Santa Fe Americana-rock duo Whiskey Flower – Holly Lucille and Julie Neumark, bandmates and life partners of eighteen years – drop their third EP, Double Yellow Lines, on March 27th. The project was recorded live at Grammy-winner John Would’s Los Angeles studio, the same Would who produced Fiona Apple’s Fetch the Bolt Cutters, and the choice to capture live performances rather than overdub everything into submission was clearly intentional. Drummer Kristen Gleeson-Prata (Børns) and Would himself on electric guitar, banjo, and lap steel fill out the sound. It follows their 2023 debut “Righteous Indignation” and 2024’s “Why Not?” – nominated for Best Rock Song at the Hollywood Independent Music Awards – and arrives with real momentum behind it: eight of their original songs appeared in Season 1 of Middlehood on Prime Video and Tubi, one of which was submitted for Emmy consideration.

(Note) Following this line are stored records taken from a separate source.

Reaction sequence 1
(1) Acetyl-[acyl-carrier protein] + Malonyl-[acyl-carrier protein] <=> Acetoacetyl-[acp]. Acetyl-[acyl-carrier protein] + Malonyl-[acyl-carrier protein] <=> Acetoacetyl-[acp] + CO2 + Acyl-carrier protein (R04355, EC 2.3.1.179). Catalysed by 3-oxoacyl-[acyl-carrier-protein] synthase II: FE773_07830.
(2) Acetoacetyl-[acp] <=> (3R)-3-Hydroxybutanoyl-[acyl-carrier protein]. (3R)-3-Hydroxybutanoyl-[acyl-carrier protein] + NADP+ <=> Acetoacetyl-[acp] + NADPH + H+ (R04533, EC 1.1.1.100). Catalysed by 3-oxoacyl-[acyl-carrier protein] reductase: fabG (FE773_07840).
(3) (3R)-3-Hydroxybutanoyl-[acyl-carrier protein] <=> But-2-enoyl-[acyl-carrier protein]. (3R)-3-Hydroxybutanoyl-[acyl-carrier protein] <=> But-2-enoyl-[acyl-carrier protein] + H2O (R04428, EC 4.2.1.59). Catalysed by 3-hydroxyacyl-[acyl-carrier-protein] dehydratase: fabZ (FE773_01085).
(4) But-2-enoyl-[acyl-carrier protein] <=> Butyryl-[acp]. Butyryl-[acp] + NAD+ <=> But-2-enoyl-[acyl-carrier protein] + NADH + H+ (R04429, EC 1.3.1.9). Catalysed by enoyl-[acyl-carrier protein] reductase I: fabI (FE773_03240). Alternatively: Butyryl-[acp] + NADP+ <=> But-2-enoyl-[acyl-carrier protein] + NADPH + H+ (R04430, EC 1.3.1.10). Catalysed by enoyl-[acyl-carrier protein] reductase I: fabI.
(5) Butyryl-[acp] + Malonyl-[acyl-carrier protein] <=> 3-Oxohexanoyl-[acp]. Butyryl-[acp] + Malonyl-[acyl-carrier protein] <=> 3-Oxohexanoyl-[acp] + CO2 + Acyl-carrier protein (R04952, EC 2.3.1.179). Catalysed by 3-oxoacyl-[acyl-carrier-protein] synthase II: FE773_07830.
(6) 3-Oxohexanoyl-[acp] <=> (3R)-3-Hydroxyhexanoyl-[acyl-carrier protein]. (3R)-3-Hydroxyhexanoyl-[acyl-carrier protein] + NADP+ <=> 3-Oxohexanoyl-[acp] + NADPH + H+ (R04953, EC 1.1.1.100). Catalysed by 3-oxoacyl-[acyl-carrier protein] reductase: fabG.
(7) (3R)-3-Hydroxyhexanoyl-[acyl-carrier protein] <=> trans-Hex-2-enoyl-[acp]. (3R)-3-Hydroxyhexanoyl-[acyl-carrier protein] <=> trans-Hex-2-enoyl-[acp] + H2O (R04954, EC 4.2.1.59). Catalysed by 3-hydroxyacyl-[acyl-carrier-protein] dehydratase: fabZ.
(8) trans-Hex-2-enoyl-[acp] <=> Hexanoyl-[acp]. Hexanoyl-[acp] + NAD+ <=> trans-Hex-2-enoyl-[acp] + NADH + H+ (R04955, EC 1.3.1.9). Catalysed by enoyl-[acyl-carrier protein] reductase I: fabI. Alternatively: Hexanoyl-[acp] + NADP+ <=> trans-Hex-2-enoyl-[acp] + NADPH + H+ (R04956, EC 1.3.1.10). Catalysed by enoyl-[acyl-carrier protein] reductase I: fabI.
(9) Hexanoyl-[acp] + Malonyl-[acyl-carrier protein] <=> 3-Oxooctanoyl-[acp]. Hexanoyl-[acp] + Malonyl-[acyl-carrier protein] <=> 3-Oxooctanoyl-[acp] + CO2 + Acyl-carrier protein (R04957, EC 2.3.1.179). Catalysed by 3-oxoacyl-[acyl-carrier-protein] synthase II: FE773_07830.
(10) 3-Oxooctanoyl-[acp] <=> (3R)-3-Hydroxyoctanoyl-[acyl-carrier protein]. (3R)-3-Hydroxyoctanoyl-[acyl-carrier protein] + NADP+ <=> 3-Oxooctanoyl-[acp] + NADPH + H+ (R04536, EC 1.1.1.100). Catalysed by 3-oxoacyl-[acyl-carrier protein] reductase: fabG.
(11) (3R)-3-Hydroxyoctanoyl-[acyl-carrier protein] <=> trans-Oct-2-enoyl-[acp]. (3R)-3-Hydroxyoctanoyl-[acyl-carrier protein] <=> trans-Oct-2-enoyl-[acp] + H2O (R04537, EC 4.2.1.59). Catalysed by 3-hydroxyacyl-[acyl-carrier-protein] dehydratase: fabZ.
(12) trans-Oct-2-enoyl-[acp] <=> Octanoyl-[acp]. Octanoyl-[acp] + NAD+ <=> trans-Oct-2-enoyl-[acp] + NADH + H+ (R04958, EC 1.3.1.9). Catalysed by enoyl-[acyl-carrier protein] reductase I: fabI. Alternatively: Octanoyl-[acp] + NADP+ <=> trans-Oct-2-enoyl-[acp] + NADPH + H+ (R04959, EC 1.3.1.10). Catalysed by enoyl-[acyl-carrier protein] reductase I: fabI.
(13) Octanoyl-[acp] + Malonyl-[acyl-carrier protein] <=> 3-Oxodecanoyl-[acp]. Octanoyl-[acp] + Malonyl-[acyl-carrier protein] <=> 3-Oxodecanoyl-[acp] + CO2 + Acyl-carrier protein (R04960, EC 2.3.1.179). Catalysed by 3-oxoacyl-[acyl-carrier-protein] synthase II: FE773_07830.
(14) 3-Oxodecanoyl-[acp] <=> (3R)-3-Hydroxydecanoyl-[acyl-carrier protein]. (3R)-3-Hydroxydecanoyl-[acyl-carrier protein] + NADP+ <=> 3-Oxodecanoyl-[acp] + NADPH (R04534, EC 1.1.1.100). Catalysed by 3-oxoacyl-[acyl-carrier protein] reductase: fabG.
(15) (3R)-3-Hydroxydecanoyl-[acyl-carrier protein] <=> trans-Dec-2-enoyl-[acp]. (3R)-3-Hydroxydecanoyl-[acyl-carrier protein] <=> trans-Dec-2-enoyl-[acp] + H2O (R04535, EC 4.2.1.59). Catalysed by 3-hydroxyacyl-[acyl-carrier-protein] dehydratase: fabZ.
(16) trans-Dec-2-enoyl-[acp] <=> Decanoyl-[acp]. Decanoyl-[acp] + NAD+ <=> trans-Dec-2-enoyl-[acp] + NADH + H+ (R04961, EC 1.3.1.9). Catalysed by enoyl-[acyl-carrier protein] reductase I: fabI. Alternatively: Decanoyl-[acp] + NADP+ <=> trans-Dec-2-enoyl-[acp] + NADPH + H+ (R04962, EC 1.3.1.10). Catalysed by enoyl-[acyl-carrier protein] reductase I: fabI.
(17) Decanoyl-[acp] + Malonyl-[acyl-carrier protein] <=> 3-Oxododecanoyl-[acp]. Decanoyl-[acp] + Malonyl-[acyl-carrier protein] <=> 3-Oxododecanoyl-[acp] + CO2 + Acyl-carrier protein (R04963, EC 2.3.1.179). Catalysed by 3-oxoacyl-[acyl-carrier-protein] synthase II: FE773_07830.
(18) 3-Oxododecanoyl-[acp] <=> (3R)-3-Hydroxydodecanoyl-[acyl-carrier protein]. (3R)-3-Hydroxydodecanoyl-[acyl-carrier protein] + NADP+ <=> 3-Oxododecanoyl-[acp] + NADPH + H+ (R04964, EC 1.1.1.100). Catalysed by 3-oxoacyl-[acyl-carrier protein] reductase: fabG.
(19) (3R)-3-Hydroxydodecanoyl-[acyl-carrier protein] <=> trans-Dodec-2-enoyl-[acp]. (3R)-3-Hydroxydodecanoyl-[acyl-carrier protein] <=> trans-Dodec-2-enoyl-[acp] + H2O (R04965, EC 4.2.1.59). Catalysed by 3-hydroxyacyl-[acyl-carrier-protein] dehydratase: fabZ.
(20) trans-Dodec-2-enoyl-[acp] <=> Dodecanoyl-[acyl-carrier protein]. Dodecanoyl-[acyl-carrier protein] + NAD+ <=> trans-Dodec-2-enoyl-[acp] + NADH + H+ (R04724, EC 1.3.1.9). Catalysed by enoyl-[acyl-carrier protein] reductase I: fabI. Alternatively: Dodecanoyl-[acyl-carrier protein] + NADP+ <=> trans-Dodec-2-enoyl-[acp] + NADPH + H+ (R04725, EC 1.3.1.10). Catalysed by enoyl-[acyl-carrier protein] reductase I: fabI.
(21) Dodecanoyl-[acyl-carrier protein] + Malonyl-[acyl-carrier protein] <=> 3-Oxotetradecanoyl-[acp]. Dodecanoyl-[acyl-carrier protein] + Malonyl-[acyl-carrier protein] <=> 3-Oxotetradecanoyl-[acp] + CO2 + Acyl-carrier protein (R04726, EC 2.3.1.179). Catalysed by 3-oxoacyl-[acyl-carrier-protein] synthase II: FE773_07830.
(22) 3-Oxotetradecanoyl-[acp] <=> (3R)-3-Hydroxytetradecanoyl-[acyl-carrier protein]. (3R)-3-Hydroxytetradecanoyl-[acyl-carrier protein] + NADP+ <=> 3-Oxotetradecanoyl-[acp] + NADPH + H+ (R04566, EC 1.1.1.100). Catalysed by 3-oxoacyl-[acyl-carrier protein] reductase: fabG.
(23) (3R)-3-Hydroxytetradecanoyl-[acyl-carrier protein] <=> trans-Tetradec-2-enoyl-[acp]. (3R)-3-Hydroxytetradecanoyl-[acyl-carrier protein] <=> trans-Tetradec-2-enoyl-[acp] + H2O (R04568, EC 4.2.1.59). Catalysed by 3-hydroxyacyl-[acyl-carrier-protein] dehydratase: fabZ.
(24) trans-Tetradec-2-enoyl-[acp] <=> Tetradecanoyl-[acp]. Tetradecanoyl-[acp] + NAD+ <=> trans-Tetradec-2-enoyl-[acp] + NADH + H+ (R04966, EC 1.3.1.9). Catalysed by enoyl-[acyl-carrier protein] reductase I: fabI. Alternatively: Tetradecanoyl-[acp] + NADP+ <=> trans-Tetradec-2-enoyl-[acp] + NADPH + H+ (R04967, EC 1.3.1.10). Catalysed by enoyl-[acyl-carrier protein] reductase I: fabI.
(25) Tetradecanoyl-[acp] + Malonyl-[acyl-carrier protein] <=> 3-Oxohexadecanoyl-[acp]. Tetradecanoyl-[acp] + Malonyl-[acyl-carrier protein] <=> 3-Oxohexadecanoyl-[acp] + CO2 + Acyl-carrier protein (R04968, EC 2.3.1.179). Catalysed by 3-oxoacyl-[acyl-carrier-protein] synthase II: FE773_07830.
(26) 3-Oxohexadecanoyl-[acp] <=> (3R)-3-Hydroxypalmitoyl-[acyl-carrier protein]. (3R)-3-Hydroxypalmitoyl-[acyl-carrier protein] + NADP+ <=> 3-Oxohexadecanoyl-[acp] + NADPH + H+ (R04543, EC 1.1.1.100). Catalysed by 3-oxoacyl-[acyl-carrier protein] reductase: fabG.
(27) (3R)-3-Hydroxypalmitoyl-[acyl-carrier protein] <=> trans-Hexadec-2-enoyl-[acp]. (3R)-3-Hydroxypalmitoyl-[acyl-carrier protein] <=> trans-Hexadec-2-enoyl-[acp] + H2O (R04544, EC 4.2.1.59). Catalysed by 3-hydroxyacyl-[acyl-carrier-protein] dehydratase: fabZ.
(28) trans-Hexadec-2-enoyl-[acp] <=> Hexadecanoyl-[acp]. Hexadecanoyl-[acp] + NAD+ <=> trans-Hexadec-2-enoyl-[acp] + NADH + H+ (R04969, EC 1.3.1.9). Catalysed by enoyl-[acyl-carrier protein] reductase I: fabI. Alternatively: Hexadecanoyl-[acp] + NADP+ <=> trans-Hexadec-2-enoyl-[acp] + NADPH + H+ (R04970, EC 1.3.1.10). Catalysed by enoyl-[acyl-carrier protein] reductase I: fabI.
Lysophospholipase L2 2 acylglycerophosphoethanolamine n C12 0 | H2O + 2-Acyl-sn-glycero-3-phosphoethanolamine (n-C12:0) ⇌ H+ + Sn-Glycero-3-phosphoethanolamine + Dodecanoate (n-C12:0) | cytosol | 3.1.1.5 | (Aliivibrio_sp._A37_bc81__testmultiplegenomes.RAST.CDS.3740 or Aliivibrio_sp._A37_bc81__testmultiplegenomes.RAST.CDS.3788) or (Aliivibrio_sp._A37_bc81__testmultiplegenomes.RAST.CDS.1958 or Aliivibrio_sp._A37_bc81__testmultiplegenomes.RAST.CDS.483) | -
Lysophospholipase L2 2 acylglycerophosphoglycerol n C12 0 | H2O + 2-Acyl-sn-glycero-3-phosphoglycerol (n-C12:0) ⇌ H+ + Dodecanoate (n-C12:0) + Glycerophosphoglycerol | cytosol | 3.1.1.5 | (Aliivibrio_sp._A37_bc81__testmultiplegenomes.RAST.CDS.3788 or Aliivibrio_sp._A37_bc81__testmultiplegenomes.RAST.CDS.3740) or (Aliivibrio_sp._A37_bc81__testmultiplegenomes.RAST.CDS.1958 or Aliivibrio_sp._A37_bc81__testmultiplegenomes.RAST.CDS.483) | -
Glycerophosphodiester phosphodiesterase | H2O + Glycerophosphoglycerol → H+ + Glycerol 3-phosphate + Glycerol | cytosol | 3.1.4.46 | Aliivibrio_sp._A37_bc81__testmultiplegenomes.RAST.CDS.3528 | -
glycerol 3 phosphate acyltransferase C14 0 | Glycerol 3-phosphate + Myristoyl-ACP (n-C14:0ACP) → ACP + 1-tetradecanoyl-sn-glycerol 3-phosphate | cytosol | 2.3.1.15 | Aliivibrio_sp._A37_bc81__testmultiplegenomes.RAST.CDS.1919 | -
1 tetradecanoyl sn glycerol 3 phosphate O acyltransferase n C14 0 | H+ + Myristoyl-ACP (n-C14:0ACP) + 1-tetradecanoyl-sn-glycerol 3-phosphate → ACP + 1,2-ditetradecanoyl-sn-glycerol 3-phosphate | cytosol | 2.3.1.51 | Aliivibrio_sp._A37_bc81__testmultiplegenomes.RAST.CDS.2455 or Aliivibrio_sp._A37_bc81__testmultiplegenomes.RAST.CDS.2456 | -
palmitate acyl carrier protein ligase | ATP + Hexadecanoate (n-C16:0) + ACP → 2 H+ + Diphosphate + AMP + Palmitoyl-ACP (n-C16:0ACP) | cytosol | 6.2.1.20 | Aliivibrio_sp._A37_bc81__testmultiplegenomes.RAST.CDS.1156 | -
3 Oxooctodecanoyl ACP malonyl acyl carrier protein C acyltransferase decarboxylating | Palmitoyl-ACP (n-C16:0ACP) + Malonyl-[acyl-carrier protein] → CO2 + ACP + 3ooctdecACP | cytosol | 2.3.1.0 | Aliivibrio_sp._A37_bc81__testmultiplegenomes.RAST.CDS.1190 or Aliivibrio_sp._A37_bc81__testmultiplegenomes.RAST.CDS.1236 or Aliivibrio_sp._A37_bc81__testmultiplegenomes.RAST.CDS.242 or Aliivibrio_sp._A37_bc81__testmultiplegenomes.RAST.CDS.228 | -
3 Hydroxyoctodecanoyl ACP NADP plus oxidoreductase | H+ + Nicotinamide adenine dinucleotide phosphate - reduced + 3ooctdecACP ⇌ Nicotinamide adenine dinucleotide phosphate + 3hoctdecACP | cytosol | 1.1.1.0 | Aliivibrio_sp._A37_bc81__testmultiplegenomes.RAST.CDS.1238 | -
trans Octodec 2 enoyl ACP hydro lyase | 3hoctdecACP ⇌ H2O + Trans-octadec-2-enoyl-[acyl-carrier protein] | cytosol | 4.2.1.0 | Aliivibrio_sp._A37_bc81__testmultiplegenomes.RAST.CDS.1460 | -
3 hydroxyacyl acyl carrier protein dehydratase n C18 0 | (R)-3-Hydroxyoctadecanoyl-[acyl-carrier protein] ⇌ H2O + Trans-octadec-2-enoyl-[acyl-carrier protein] | cytosol | 4.2.1.61 | Aliivibrio_sp._A37_bc81__testmultiplegenomes.RAST.CDS.1460 | -
acyl acyl carrier protein synthetase n C16 1 | ATP + ACP + Hexadecenoate (n-C16:1) → 2 H+ + Diphosphate + AMP + Cis-hexadec-9-enoyl-[acyl-carrier protein] (n-C16:1) | cytosol | 6.2.1.20 | Aliivibrio_sp._A37_bc81__testmultiplegenomes.RAST.CDS.1156 or (Aliivibrio_sp._A37_bc81__testmultiplegenomes.RAST.CDS.230 or Aliivibrio_sp._A37_bc81__testmultiplegenomes.RAST.CDS.231 or Aliivibrio_sp._A37_bc81__testmultiplegenomes.RAST.CDS.1237) | -
glycerol 3 phosphate acyltransferase C16 1 | 2 H+ + Glycerol 3-phosphate + Cis-hexadec-9-enoyl-[acyl-carrier protein] (n-C16:1) → ACP + 1-hexadec-9-enoyl-sn-glycerol 3-phosphate | cytosol | 2.3.1.15 | Aliivibrio_sp._A37_bc81__testmultiplegenomes.RAST.CDS.1919 | -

This EP is surprisingly refreshing, though the sonic textures used on it are not new per se, but the way they are utilized is. Lyrically, it’s a very powerful record. Especially the title track. That’s my favorite song on the EP personally because the pacing of it is perfect. The way it starts and the way it evolves is just flawless – it’s a timeless feeling song.

It’s far from the catchiest song on the record, though. That award goes to “Stop Stereo” hands down. It’s a song that celebrates individuality. Thematically, it’s about how a person is almost never what they seem. There is always more going on under the surface because almost no human is that shallow. We are a collection of hundreds of thousands of experiences so naturally we can’t really fit into one box no matter how hard we try either to be accepted or to make sense of others. Though it is useful evolutionarily to look for patterns, one should recognize how limited that ability is when it comes to humans.
“Truth & Consequence” is where the EP stretches outward beyond the personal and looks at the wider landscape. It surveys the cultural divide without planting a flag on either side, which is harder to pull off than it sounds – it lands more as a pulse check than a protest song, and that restraint is what gives it weight. The drums anchor everything with real force, and the melody carries frustration and hope in equal measure without tipping too far in either direction. “Abilene” then brings things back inward, written as a letter to Neumark’s 2010 solo chapter and a Texas tour that never happened. Lucille’s bass lines do heavy emotional lifting here, and the duet harmonies between the two give the song an intimacy that suits the subject matter – grief becoming gratitude, self-doubt sitting alongside stubborn belief. It closes the EP on something that feels genuinely hard-won.
Four songs in, Double Yellow Lines makes a strong case that Whiskey Flower are hitting their stride. The live recording approach paid off – this sounds like a band fully comfortable in each other’s orbit, and that chemistry is audible in every track. With a release party already lined up in Santa Fe, this one deserves the room to breathe that a live setting will give it.